Not exactly what you're looking for, but I host an instance of Audiobookshelf on my LAN. It pulls podcasts via RSS automatically. Handles metadata. Accessable everywhere. Has a web and phone client (again, the phone's not what you need, but it's there).

Runs well on a Pi. With docker, you'd be set up in minutes.

[-] Strayce@lemmy.sdf.org 2 points 1 month ago

Actually that's something I hadn't considered.

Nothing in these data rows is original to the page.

Transport, Inner Membrane in Clostridium botulinum BKT015925
Subsystem of KBase model GCF_000204565.1, a genome-scale metabolic model of Clostridium botulinum BKT015925. It holds 34 reactions and 34 genes.
The model file names no subsystems; reactions are grouped by the subsystem or pathway that their identifiers have in BiGG, VMH, KEGG or MetaCyc.

- H2O [cytosol] + ATP [cytosol] + Cbl [extracellular space] → ADP [cytosol] + Phosphate [cytosol] + H+ [cytosol] + Cbl [cytosol]. Cob(1)alamin transport via ABC system (EC 3.6.3.33), encoded by CBC4_RS08450 and CBC4_RS06905 and CBC4_RS06910.
- Phosphoenolpyruvate [cytosol] + GLUM [extracellular space] ⇌ Pyruvate [cytosol] + D-Glucosamine phosphate [cytosol]. D-glucosamine transport via PEP:Pyr PTS, encoded by CBC4_RS01440 and CBC4_RS10390.
- Phosphoenolpyruvate [cytosol] + D-Fructose [extracellular space] ⇌ Pyruvate [cytosol] + D-fructose-1-phosphate [cytosol]. D-fructose transport via PEP:Pyr PTS, encoded by CBC4_RS01440 and CBC4_RS10390.
- Phosphoenolpyruvate [cytosol] + D-Mannitol [extracellular space] ⇌ Pyruvate [cytosol] + D-mannitol-1-phosphate [cytosol]. mannitol transport via PEP:Pyr PTS, encoded by CBC4_RS01440 and CBC4_RS10390.
- Phosphoenolpyruvate [cytosol] + Maltose [extracellular space] ⇌ Pyruvate [cytosol] + maltose-6-phosphate [cytosol]. maltose transport via PEP:Pyr PTS, encoded by CBC4_RS01440 and CBC4_RS10390.
- Phosphoenolpyruvate [cytosol] + Sucrose [extracellular space] ⇌ Pyruvate [cytosol] + 6-Phosphosucrose [cytosol]. sucrose transport via PEP:Pyr PTS, encoded by CBC4_RS01440 and CBC4_RS10390.
- Phosphoenolpyruvate [cytosol] + Dulcose [extracellular space] ⇌ Pyruvate [cytosol] + Galactitol 1-phosphate [cytosol]. Galactitol transport via PEP:Pyr PTS, encoded by CBC4_RS01440 and CBC4_RS10390 and CBC4_RS04350.
- Phosphoenolpyruvate [cytosol] + N-Acetyl-D-glucosamine [extracellular space] ⇌ Pyruvate [cytosol] + N-Acetyl-D-glucosamine 6-phosphate [cytosol]. N-Acetyl-D-glucosamine transport via PEP:Pyr PTS, encoded by CBC4_RS01440 and CBC4_RS10390.
- Phosphoenolpyruvate [cytosol] + Ursin [extracellular space] ⇌ Pyruvate [cytosol] + Arbutin-6P [cytosol]. arbutin transport via PEP:Pyr PTS, encoded by CBC4_RS01440 and CBC4_RS10390.
- Phosphoenolpyruvate [cytosol] + Sorbitol [extracellular space] ⇌ Pyruvate [cytosol] + Sorbitol 6-phosphate [cytosol]. D-sorbitol transport via PEP:Pyr PTS, encoded by CBC4_RS01440 and CBC4_RS10390.
- Phosphoenolpyruvate [cytosol] + D-Mannose [extracellular space] ⇌ Pyruvate [cytosol] + D-mannose-6-phosphate [cytosol]. D-mannose transport via PEP:Pyr PTS, encoded by (CBC4_RS03970 and CBC4_RS04775) or (CBC4_RS03960 and CBC4_RS03965 and CBC4_RS01440 and CBC4_RS03955 and CBC4_RS10390).
- D-Glucose [extracellular space] + Phosphoenolpyruvate [cytosol] ⇌ Pyruvate [cytosol] + D-glucose-6-phosphate [cytosol]. D-glucose transport via PEP:Pyr PTS, encoded by (CBC4_RS10380 and CBC4_RS05440) or (CBC4_RS01440 and CBC4_RS10380 and CBC4_RS05440 and CBC4_RS10390).
- Phosphoenolpyruvate [cytosol] + TRHL [extracellular space] ⇌ Pyruvate [cytosol] + Trehalose 6-phosphate [cytosol]. trehalose transport via PEP:Pyr PTS, encoded by CBC4_RS01440 and CBC4_RS10390.
- L-Glutamate [extracellular space] + Na+ [extracellular space] ⇌ L-Glutamate [cytosol] + Na+ [cytosol]. Na+/glutamate symport, encoded by (CBC4_RS03205 and CBC4_RS03560) or CBC4_RS06825.
- H2O [cytosol] + ATP [cytosol] + L-Methionine [extracellular space] → ADP [cytosol] + Phosphate [cytosol] + L-Methionine [cytosol] + H+ [cytosol]. nonpolar-amino-acid-transporting ATPase (EC 3.6.3.22), encoded by CBC4_RS09615 and CBC4_RS09610.
- H2O [cytosol] + ATP [cytosol] + Choline [extracellular space] → ADP [cytosol] + Phosphate [cytosol] + H+ [cytosol] + Choline [cytosol]. choline transport via ABC system, encoded by CBC4_RS11860.
- H2O [cytosol] + ATP [cytosol] + ethanesulfonate [extracellular space] → ADP [cytosol] + Phosphate [cytosol] + H+ [cytosol] + ethanesulfonate [cytosol]. ethanesulfonate transport via ABC system, encoded by CBC4_RS08065.
- H2O [cytosol] + ATP [cytosol] + Taurine [extracellular space] → ADP [cytosol] + Phosphate [cytosol] + H+ [cytosol] + Taurine [cytosol]. ATP phosphohydrolase (taurine-importing) (EC 3.6.3.36, 3.A.1.17.-), encoded by CBC4_RS08065 or CBC4_RS08075.
- H2O [cytosol] + ATP [cytosol] + Spermidine [extracellular space] → ADP [cytosol] + Phosphate [cytosol] + H+ [cytosol] + Spermidine [cytosol]. spermidine transport via ABC system (EC 3.6.3.31), encoded by CBC4_RS01825 and CBC4_RS01835 and CBC4_RS01830 and CBC4_RS01820.
- H2O [cytosol] + ATP [cytosol] + D-Methionine [extracellular space] → ADP [cytosol] + Phosphate [cytosol] + H+ [cytosol] + D-Methionine [cytosol]. D-methionine transport via ABC system (EC 7.4.2.j), encoded by CBC4_RS09615 and CBC4_RS09610.
- H2O [cytosol] + ATP [cytosol] + Putrescine [extracellular space] → ADP [cytosol] + Phosphate [cytosol] + H+ [cytosol] + Putrescine [cytosol]. putrescine transport via ABC system (EC 3.6.3.31), encoded by CBC4_RS01825 and CBC4_RS01835 and CBC4_RS01830 and CBC4_RS01820.
- H2O [cytosol] + ATP [cytosol] + L-Arabinose [extracellular space] → ADP [cytosol] + Phosphate [cytosol] + H+ [cytosol] + L-Arabinose [cytosol]. L-arabinose transport via ABC system, encoded by CBC4_RS00460.
- H2O [cytosol] + ATP [cytosol] + Amylotriose [extracellular space] → ADP [cytosol] + Phosphate [cytosol] + H+ [cytosol] + Amylotriose [cytosol]. ATP phosphohydrolase (disaccharide-importing) (EC 3.6.3.18), encoded by CBC4_RS00465 and CBC4_RS00470 and CBC4_RS00455.
- H2O [cytosol] + ATP [cytosol] + Maltose [extracellular space] → ADP [cytosol] + Phosphate [cytosol] + H+ [cytosol] + Maltose [cytosol]. Maltose-ABC transport (EC 3.6.3.18, 3.6.3.19, 3.A.1.1.-), encoded by CBC4_RS00455 or CBC4_RS00460 or (CBC4_RS00465 and CBC4_RS00470).
- H2O [cytosol] + ATP [cytosol] + Isethionate [extracellular space] → ADP [cytosol] + Phosphate [cytosol] + H+ [cytosol] + Isethionate [cytosol]. Isethionate transport via ABC system, encoded by CBC4_RS08065.
- H2O [cytosol] + ATP [cytosol] + butanesulfonate [extracellular space] → ADP [cytosol] + Phosphate [cytosol] + H+ [cytosol] + butanesulfonate [cytosol]. butanesulfonate transport via ABC system, encoded by CBC4_RS08065.
- H2O [cytosol] + ATP [cytosol] + BET [extracellular space] → ADP [cytosol] + Phosphate [cytosol] + H+ [cytosol] + BET [cytosol]. Glycine betaine transport via ABC system (EC 3.A.1.12.-), encoded by CBC4_RS11855.
- H2O [cytosol] + ATP [cytosol] + L-Proline [extracellular space] → ADP [cytosol] + Phosphate [cytosol] + H+ [cytosol] + L-Proline [cytosol]. nonpolar-amino-acid-transporting ATPase (EC 3.6.3.22), encoded by CBC4_RS11855.
- H2O [cytosol] + ATP [cytosol] + D-Ribose [extracellular space] → ADP [cytosol] + Phosphate [cytosol] + H+ [cytosol] + D-Ribose [cytosol]. monosaccharide-transporting ATPase (EC 3.6.3.17), encoded by CBC4_RS09505 and CBC4_RS09495 and CBC4_RS09490 and CBC4_RS09500.
- H2O [cytosol] + ATP [cytosol] + Sulfoacetate [extracellular space] → ADP [cytosol] + Phosphate [cytosol] + H+ [cytosol] + Sulfoacetate [cytosol]. sulfoacetate transport via ABC system, encoded by CBC4_RS08065.
- H2O [cytosol] + ATP [cytosol] + Maltohexaose [extracellular space] → ADP [cytosol] + Phosphate [cytosol] + H+ [cytosol] + Maltohexaose [cytosol]. maltohexaose transport via ABC system, encoded by CBC4_RS00465 or CBC4_RS00470 or CBC4_RS00455.
- H2O [cytosol] + ATP [cytosol] + methanesulfonate [extracellular space] → ADP [cytosol] + Phosphate [cytosol] + H+ [cytosol] + methanesulfonate [cytosol]. methanesulfonate transport via ABC system, encoded by CBC4_RS08065.
- H2O [cytosol] + ATP [cytosol] + D-Glucose [extracellular space] → ADP [cytosol] + Phosphate [cytosol] + D-Glucose [cytosol] + H+ [cytosol]. D-Glucose-ABC transport (EC 7.5.2.-), encoded by CBC4_RS00460.
- Mn2+ [extracellular space] + H+ [extracellular space] → Mn2+ [cytosol] + H+ [cytosol]. manganese transport in via proton symport (EC 2.A.55.-.-), no gene assigned.

Genes: CBC4_RS08450, CBC4_RS06905, CBC4_RS06910, CBC4_RS01440, CBC4_RS10390, CBC4_RS03205, CBC4_RS03560, CBC4_RS06825, CBC4_RS09615, CBC4_RS09610, CBC4_RS11860, CBC4_RS08065, CBC4_RS04350, CBC4_RS08075, CBC4_RS01825, CBC4_RS01835, CBC4_RS01830, CBC4_RS01820, CBC4_RS00460, CBC4_RS00465, CBC4_RS00470, CBC4_RS00455, CBC4_RS03970, CBC4_RS04775, CBC4_RS03960, CBC4_RS03965, CBC4_RS03955, CBC4_RS11855, CBC4_RS10380, CBC4_RS05440, CBC4_RS09505, CBC4_RS09495, CBC4_RS09490, CBC4_RS09500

I do have a Jellyfin / *arr setup, there might be something in that ecosystem that does at least part of what I want.

[-] curbstickle@anarchist.nexus 3 points 1 month ago

Audiobookshelf is what I do as well, for audio books and for podcasts.

Chaptarr may end up being the solution as far as arr stacks , but TBD on that, its not yet fit for public consumption.

Otherwise, audiobookbay is a solid option.

[-] leadore@lemmy.world 2 points 1 month ago

Gpodder has been around for ages and can do what you're looking for. It's probably in your distro's repository.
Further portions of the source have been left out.